Die Anrede Rabbuni begegnet im Neuen Testament einmal aus dem Mund des blinden Bartimäus, zum andern aus dem Mund von Maria von Magdala. Es ist eine eigenwillige Anrede. Nach vielen Kommentaren zur Bibel handelt es sich um die ehrfurchtsvolle Steigerung der schlichteren Anrede „Rabbi“. Diese wird in der Einheitsübersetzung durchweg mit „Herr“ wiedergegeben. Doch ist das nicht korrekt.

Die dem Wort „Rabbi“ zugrunde liegende Wortwurzel ist das Wort „Rab“, das im Hebräischen jedwede quantitative oder qualitative Größe beschreiben kann. Es begegnet zum Beispiel in unserer Sprache als Lehnwort „Rabatt“, wie in „Mengenrabatt“.

 

Etwas Liebevolles schwingt mit

 

Die Lesungen vom 30. Sonntag im Jahreskreis (Lesejahr B) zum Hören finden Sie hier.

An dieses ist das besitzanzeigende Fürwort „i“ angefügt, „mein“. Das wird leider in den allgemeinen Übersetzungen unterschlagen. Wenn die Jünger Jesus Christus als „Rabbi“ anreden, dann heißt das genau genommen nicht „Herr“, sondern „mein Herr“.

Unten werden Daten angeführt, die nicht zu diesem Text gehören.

Set: positive regulation of camp metabolic process
Species: Homo sapiens
Database: Harmonizome dataset GO Biological Process Annotations 2015
Description: Any process that activates or increases the frequency, rate or extent of the chemical reactions and pathways involving the nucleotide cAMP (cyclic AMP, adenosine 3',5'-cyclophosphate). (Gene Ontology, GO_0030816)
Link: http://amigo.geneontology.org/amigo/term/GO:0030816
Set type: biological process

Genes (90):
ABCA1, ACR, ADCY7, ADCYAP1, ADCYAP1R1, ADM, ADORA2A, ADORA2B, ADORA3, ADRB1, ADRB2, ADRB3, AKAP12, AKAP5, AVP, AVPR2, CALCA, CALCR, CALCRL, CAP1, CAP2, CHRM1, CHRM2, CHRM3, CHRM4,
CHRM5, CRH, CRHR1, CXCL10, CXCL11, CXCL9, DRD1, DRD3, DRD4, DRD5, EDNRA, FSHR, GCG, GHRH, GHRHR, GIPR, GLP1R, GNAL, GPER1, GPR161, GPR21, GPR3, GPR52, GPR65, GSK3A,
HRH1, HRH2, HRH3, HRH4, HTR4, INSL3, LHCGR, MC1R, MC2R, MC3R, MC4R, MC5R, MRAP, MRAP2, NF1, NTRK1, NTRK2, P2RY11, PF4, PRKCA, PTGIR, PTH, PTHLH, RACK1, RAF1,
RAMP1, RAMP2, RAPGEF3, RLN2, RXFP2, TAAR1, TAAR2, TAAR5, TAAR6, TAAR8, TIMP2, TSHR, UCN, VIP, VIPR2
Organism: Mus musculus
Source: MSigDB 2026.2.Mm, GO biological process

Members (9):
- Tnfrsf14 (tumor necrosis factor receptor superfamily, member 14 (herpesvirus entry mediator))
- Rorc (RAR-related orphan receptor gamma)
- Aire (autoimmune regulator)
- Zbtb46 (zinc finger and BTB domain containing 46)
- Foxp3 (forkhead box P3)
- Btla (B and T lymphocyte associated)
- Prdm16 (PR domain containing 16)
- C3ar1 (complement component 3a receptor 1)
- Havcr2 (hepatitis A virus cellular receptor 2)

Set: GOBP_TOLERANCE_INDUCTION_DEPENDENT_UPON_IMMUNE_RESPONSE
tolerance induction dependent upon immune response
Exact source: GO:0002461
Undulate clavicle
Homo sapiens, Human Phenotype Ontology gene annotations

An abnormally wavy surface or edge of the clavicles.

Identifier: HP:0010560
Synonyms: Undulate clavicles; Wavy clavicles; Wavy collarbone
Parent terms: is a Abnormal clavicle morphology

Genes with this phenotype in their diseases (1):
- FLNA (filamin A): Melnick-Needles syndrome (OMIM:309350, 1/1); otopalatodigital syndrome type 2 (OMIM:304120)
Organism: Homo sapiens
Source: GTRD 20.06
Method: at least one ChIP-seq meta-cluster of the factor in the promoter, -1000 to +100 bp from the transcription start site

Bound genes (376):
NUF2 RUNX1T1 BMS1P4-AGAP5 WDR83OS TFAP4 STX16 HEBP2 HIPK3 EIF3F ENSG00000261727 ENSG00000255236 ENSG00000139323 ENSG00000259522 GPBP1 GALNS DOCK7 SGSM1 ENSG00000232480 ITGB3BP RNU7-27P MRPL3 NFATC3 STX18 TNPO3 MRPL44
TOR1AIP1 IL1R1 MPPE1 GTF2IP12 MPLKIP SYDE2 USP46 MRPL48 AGK-DT TATDN3 MYC DOCK7-DT ANO8 KCTD10 AL031665.2 ZDHHC6 ENSG00000154874 THUMPD2 LOC127814295 UNC119 CDK13 POC1B-GALNT4 ENSG00000064489 PDZD8 KBTBD4
STX16-NPEPL1 ZMPSTE24 TUT1 PIK3AP1 CCAR2 PIGZ COMMD2 GMFB DDX55 ENSG00000226355 STIM2-AS1 ENSG00000276784 NFIX AL353708.3 RNA5SP324 DCP1A MIR193B PSMF1 ZNF581 TMEM65 SH3KBP1 VILL PPP1CC LILRB3 PIK3CA
RESF1 TGFB2 MTERF4 MAIP1 ENSG00000255508 VTI1A ENSG00000277782 LUZP1 CPEB2-DT STEAP1 FAM13A ISY1-RAB43 SELENOH ENSG00000203546 NDUFS7 HIRA RPS7 AP3S2 TACO1 ENSG00000269590 LOC107984948 AFG2A MRPS31 DSTYK RGS5
TESC ZNF561-AS1 FRA10AC1 FAM234B SLC35D1 MOB3A UBE3B ARID1A MYH10 HDAC8 PPP3CC ENSG00000258285 MRPL40 AC004908.2 NSL1 MTBP PCLAF PEX13 FOXL1 NKAPD1 TUBGCP3 PTP4A3 LRP6 TWSG1-DT REV3L
GGH GOLGA3 NDUFS3 CCDC6 CTNNB1 CYREN ADAP2 SUGCT PDLIM1 TEFM TBC1D5 HYCC2 MINPP1 JPX PPEF1 BMS1P4 WDR83 PSMA1 LOC105370947 RANBP9 KIF2A CCDC97 GFOD1 ENSG00000265028 SENP1
CPEB2 GATA6-AS1 RFXANK SUPT7L TP53BP2 NUDT6 GLUD1P3 AGK ENSG00000198948 TJP3 DDX11L10 ENSG00000267001 ZNF561 DENND4C GARS1 ENSG00000176700 MRPL13 LINC02798 SRP54 WSCD2 C1orf159 PPARGC1B NR3C1 NDE1 NR1H3
LINC01748 TMEM41A ANAPC5 NMUR1 CAMSAP1 CSNK1D LINC01409 ENSG00000245958 SF3A3 SLC8B1 ENSG00000260584 KIF16B IPO4 RMND5B LINC02202 MRPS5 EFCAB7 NOC4L ISY1 MRPL30 VPS13B-DT VPS13B PSMD14 ENSG00000226767 INTS12
ATG4B NFATC4 CUL4A GTF3C5 OTUD3 PFKM WDR37 ACP2 ADA ZBTB34 ENSG00000223508 CHKA WDR36 ENSG00000228327 VPS37D SLX9 NEMP2-DT VAT1 ZNF248 GLI1 SUCLG2 METTL15 RSAD2 PSMD14-DT ENSG00000259826
PSMG3 ZNF638 LIG4 ECPAS EXOSC3 IMPA2 LOC105379327 PDE4C ENSG00000179101 USP46-DT ZNF580 BRF2 GFM2 TBC1D19 MIDN MITD1 ZNF792 KLHDC1 ADAT2 SLC39A3 TRAF3IP2-AS1 ABHD13 OSBPL6 TIMM29 FO704657.1
IKZF3 JMJD4 MRPL58 ZFP69 PIH1D2 PSTK ARHGAP1 SNRPB STX18-AS1 CWC27 C10orf88 ENSG00000254732 ENSG00000254779 DNAJB11 ENSG00000205622 SZRD1 TLNRD1 CDK11B TMEM222 UBE2O RNF213 EIF4E2 SLC4A1AP DDX51 ENSG00000259943
SLC29A3 RBM28 SGPP1 CLK1 RBBP5 DRG2 PIK3CA-DT ZNF408 YIPF2 BORCS8 DUS1L PCID2 MRTFA INCA1 PSMG3-AS1 ENSG00000228782 ZBTB45 SUCLG2-DT LMTK2 UBTF VPS51 AC003102.1 IGHMBP2 NSA2 TIGD1
MEGF9 IFT56 ENSG00000271784 SLC37A3 METTL9 PALM3 PLCD3 C12orf76 ENSG00000274430 REXO4 ENSG00000229931 GTPBP3 TRIP10 SMG7-AS1 GTF2E2 MBOAT2 TYW5 SLC12A2 TVP23B RASA1 ZNF391 RNVU1-15 KAT2B VPS9D1 ENSG00000141858
MKRN3 TMEM50B NSMAF TPI1P2 USP30 STIM2 PEX3 GSTCD AHDC1 FBXW8 IZUMO4 CELSR2 KIF1C SNAP47 FCHO1 MRPL21 NEMP2 PUS10 SREK1IP1 ZNF687 GLCCI1 ENSG00000258704 ARHGEF7 CD274 DESI2
INTS5 SMG7 LINC01547 SMG1P3 TRIP4 MBTPS2 SLC12A2-DT MRPL39 TLE3 NDUFAF1 LOC105372480 ZNF276 SEMA4B CCNC ST8SIA6 NDUFB3 ENSG00000215878 CMPK2 RCL1 ZNF596 DYRK1A ENSG00000196295 AC008572.1 MTMR9 SLC30A1
AP001269.4

Factor: RLF (RLF zinc finger)
Organism: Homo sapiens
Source: Harmonizome dataset GWASdb SNP-Phenotype Associations
Set type: phenotype
Association: gene-phenotype associations by manual GWAS curation
Measurement: genetic association by data aggregation from genome-wide association and other genetic association studies

Genes (7):
- WNT16 (Wnt family member 16)
- FAM3C (FAM3 metabolism regulating signaling molecule C)
- CPED1 (cadherin like and PC-esterase domain containing 1)
- GNL3 (G protein nucleolar 3)
- GPCPD1 (glycerophosphocholine phosphodiesterase 1)
- LOC100128714
- FTO (FTO alpha-ketoglutarate dependent dioxygenase)

Gene list: abnormality of the cerebral cortex
An abnormality of the cerebral cortex. (Human Phenotype Ontology, HP_0002538)
Link: http://jjwanglab.org/gwasdb/gwasdb2/gwasdb2/go_trait/HP:0002538
GO term: lysosomal lumen pH elevation
Species: Rattus norvegicus
Database: Gene Ontology annotations
Description: Any process that increases the pH of the lysosomal lumen, corresponding to a decrease in hydrogen ion concentration.
Identifier: GO:0035752
Synonyms: lysosome pH elevation
Parent terms: is a intracellular pH elevation
Aspect: biological process
Evidence codes: IEA electronic annotation; ISO sequence orthology; ISS sequence or structural similarity

Genes annotated directly (5):
- Cln3 (CLN3 lysosomal/endosomal transmembrane protein, battenin): involved in, ISO
- Oca2 (OCA2 melanosomal transmembrane protein): involved in, IEA; ISO
- Slc45a2 (solute carrier family 45, member 2): involved in, IEA; ISO
- Slc7a11 (solute carrier family 7 member 11): involved in, IEA; ISO
- Tmem175 (transmembrane protein 175): involved in, ISS; IEA; ISO
Phenotype: Imperfect vocal cord adduction
Species: Homo sapiens
Database: Human Phenotype Ontology gene annotations
Identifier: HP:0005934
Parent terms: is a Vocal cord dysfunction

Genes with this phenotype in their diseases (1):
- MATR3 (matrin 3): Vocal cord and pharyngeal distal myopathy (ORPHA:600, frequent)
Organism: Homo sapiens
Source: DISEASES (Jensen lab), knowledge channel; confidence from 1 to 5

Genes annotated directly (1):
- ATM (ATM serine/threonine kinase): confidence 5, MedlinePlus

Term: ICD10:G113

Wenn man hinzunimmt, dass das Wort „Rab“ eine Größe beschreibt, etwa an Wissen und Weisheit, wird deutlich, dass man „Rabbi“ keineswegs mit „Herr“ wiedergeben sollte, sondern etwa mit „mein Großer“. Es schwingt darin die Anerkennung der Größe des Angeredeten und der Stolz über diese Größe mit, aber auch etwas Liebkosendes, Liebevolles.

 

Respektvolle Anrede Jesu

 

Was unsere deutsche Sprache anbelangt, mag man sich vielleicht an die Worte einer Mutter erinnern, die ihre drei Kinder vorstellt und über das älteste sagt: „Das ist meine Große“ oder „das ist mein Großer“. Gegenüber der Anrede „Rabbi“ ist die Anrede Jesu Christi mit „Rabbuni“ keineswegs nur eine ehrfurchtsvolle Steigerung. Es ist eine Anrede, die es eigentlich nicht geben dürfte. Es ist die Sprache der Liebe. Denn in „Rabbuni“ steckt die Silbe „un“, die eine Verkleinerung bedeutet. Im Deutschen haben wir in ähnlicher Weise Silben, die die Verkleinerung ausdrücken, etwa Kind-chen oder Kind-ele oder Brüder-lein.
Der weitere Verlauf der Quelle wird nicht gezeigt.